Last Updated on August 8, 2020
Restaurants often serve iced lemon tea or carbonated drinks as a set meal package with their dishes such as spaghetti, pizza, burger and chips, fish and chips, steak, etc. It may be a satisfying feeling, to down a cup of ice lemon tea together with a hot meal especially on a hot day.
But after that, do you notice that you feel sleepy, lazy and lethargic?
Long term of taking cold drinks with your meals would result in digestive issues such as bloating, acid reflux and constipation. Maybe a little knee pain or joint pain elsewhere.
In olden Chinese custom, we always have a cup of hot tea to accompany oily meals like fried rice and noodles. If my grandaunt was still alive, she would flip if she ever catches me downing my favourite meal with anything other than warm water or tea.
Does it mean hot Chinese tea or any other tea is good for health?
Chinese tea is best taken with oily meals. Hence if you visit a bak kut teh (pork, with a lot of fatty meat cooked in Chinese herbal mix) restaurant, folks would order the pipping hot dish with Chinese tea of their choice. We have been taught to take Chinese tea with other oily dishes like Hokkien fried and even Western dishes like carbonara, fish and chips, fried chicken and anything with lots of coconut milk or cheese dressing.
However, if you have a relatively bland or “healthy’ diet of plain non oily/spicy food, taking too much tea may work the opposite way. The function of the tea is to wash away the oil from the food to prevent the buildup of sludge and food residues along your digestive track.
The same for the Indian and Punjabi community where a lot of herbs and spices as well as ghee is used in cooking. Hot tea (Ceylonese tea) often accompany their meals. Because of their diet that is very spicy, their body would be ‘heaty’ in nature and tea helps to balance out the effect.
If your diet is already healthy, the Chinese tea or any other form of tea may end up being too ‘corrosive’. You would find yourself developing health condition such as painful joints, pain in kidney/lower back areas and incontinence or pain in your urinary track/womb area as the tea, now not clearing the track, gets absorbed straight into the body.

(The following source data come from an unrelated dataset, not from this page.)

Organism: Homo sapiens
Source: Rat Genome Database disease ontology annotations
Further genes annotated only to more specific terms: 495
Evidence codes: EXP inferred from experiment; ISO sequence orthology

Genes annotated directly (21):
- PPARG (peroxisome proliferator activated receptor gamma): EXP from CTD PMID:21123845
- ASNS (asparagine synthetase (glutamine-hydrolyzing)): EXP from CTD PMID:17175557
- GDPD3 (glycerophosphodiester phosphodiesterase domain containing 3): EXP from CTD PMID:15342952
- TAGLN (transgelin): EXP from CTD PMID:15342952
- SREBF1 (sterol regulatory element binding transcription factor 1): ISO PMID:17524234
- HPN (hepsin): EXP from CTD PMID:15342952
- FADS2 (fatty acid desaturase 2): EXP from CTD PMID:21123845
- FNDC4 (fibronectin type III domain containing 4): EXP from CTD PMID:15342952
- DEPP1 (DEPP autophagy regulator 1): EXP from CTD PMID:15342952
- SLC2A3 (solute carrier family 2 member 3): EXP from CTD PMID:15342952
- SERPINA3 (serpin family A member 3): EXP from CTD PMID:15342952
- INHBE (inhibin subunit beta E): EXP from CTD PMID:17175557
- SREBF2 (sterol regulatory element binding transcription factor 2): ISO PMID:17524234
- FABP1 (fatty acid binding protein 1): EXP from CTD PMID:15342952
- AP1S1 (adaptor related protein complex 1 subunit sigma 1): EXP from CTD PMID:17175557
- NUPR1 (nuclear protein 1, transcriptional regulator): EXP from CTD PMID:17175557
- LSS (lanosterol synthase): EXP from CTD PMID:15342952
- SCD (stearoyl-CoA desaturase): EXP from CTD PMID:21123845
- ASAH1 (N-acylsphingosine amidohydrolase 1): EXP from CTD PMID:15342952
- NR0B2 (nuclear receptor subfamily 0 group B member 2): EXP from CTD PMID:15342952
- WIPI1 (WD repeat domain, phosphoinositide interacting 1): EXP from CTD PMID:15342952

Disease: lipid storage disease
A lysosomal storage disease that involves the accumulation of harmful amounts of lipids (fats) in some of the body's cells and tissues.
Identifier: DOID:9455
Synonyms: inborn lipid storage disorder; lipidoses; Lipidosis; lipoidosis; lipoid storage diseas; steatosis
Parent terms: is a lipid metabolism disorder; is a lysosomal storage disease
Child terms with annotated genes: Farber lipogranulomatosis (2); Chanarin-Dorfman syndrome (2); lysosomal acid lipase deficiency (2); mucolipidosis (9); Siddiqi syndrome (1); Sjogren-Larsson syndrome (2); neuronal ceroid lipofuscinosis (35); sphingolipidosis (52); xanthomatosis (7); Phospholipidosis (1); steatotic liver disease (420)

When my brother was young, he disliked drinking water. Basically he drank tea like how people would drink water. He was eating mostly my mom’s cooking which was healthy not oily type of cooking. Because both my parents were working, they were too busy to notice about my brother’s liquid intake habits. With time, my brother grew more and more pale. By the time my brother was about 13 years old, he was diagnosed with childhood anemia. But the only thing the doctors could do is to prescribe iron pills for him.
My mom was determined not to have my brother grow up with this condition. Aside from giving him iron tablets, my mother literally force him to replace his Chinese tea intake with water. She also boiled Chinese soups using pork liver or lungs (which I loathed). With dietary changes, my brother was cleared of anemia within the same year (you can read more about the story in this post).
Can the Chinese tea be taken cold?
No, it must be taken hot. Occasionally if the weather is too hot, alright if you must have your ice lemon tea or iced tea. But as much as you can, refrain from taking them with your meals.
Because if you always have cold drinks with your meals, you will develop issues with your digestive system such as acid reflux, stomach cramps and constipation. Your digestive track needs heat to help digest food and you are doing yourself huge damage by literally pouring cold water into it. With age, you will start feeling it in your joints and develop arthritis. I am not kidding as Chinese healing system always caution against taking cold drinks.
To have an idea how bad cold drinks can be, try pouring iced water on oily dishes such as carbonara and Hokkien fried noddles then see how the water kind of cause fermentation.
Above: Hokkien fried noddles. Yes, it is as delicious as it looks. But we always take it with a cup of hot Chinese tea.
Occasionally, I still have a cup of my favourite iced milk tea but I would avoid taking them with my meals. I would take it about few hours later after my meal, usually on a blazing hot day.
In summary
When taking oily food like fried rice, drink a cup of hot tea to help with your digestion. Avoid cold drinks like iced lemon tea which is commonly offered as a set meal in restaurants. Alternatively, you can also squeeze a little lime on warm water instead of tea.
But if you are eating healthily, then too much of intake of tea may result in the opposite effect. Food can be medicine but if taken in wrong combination, it can end up affecting our health.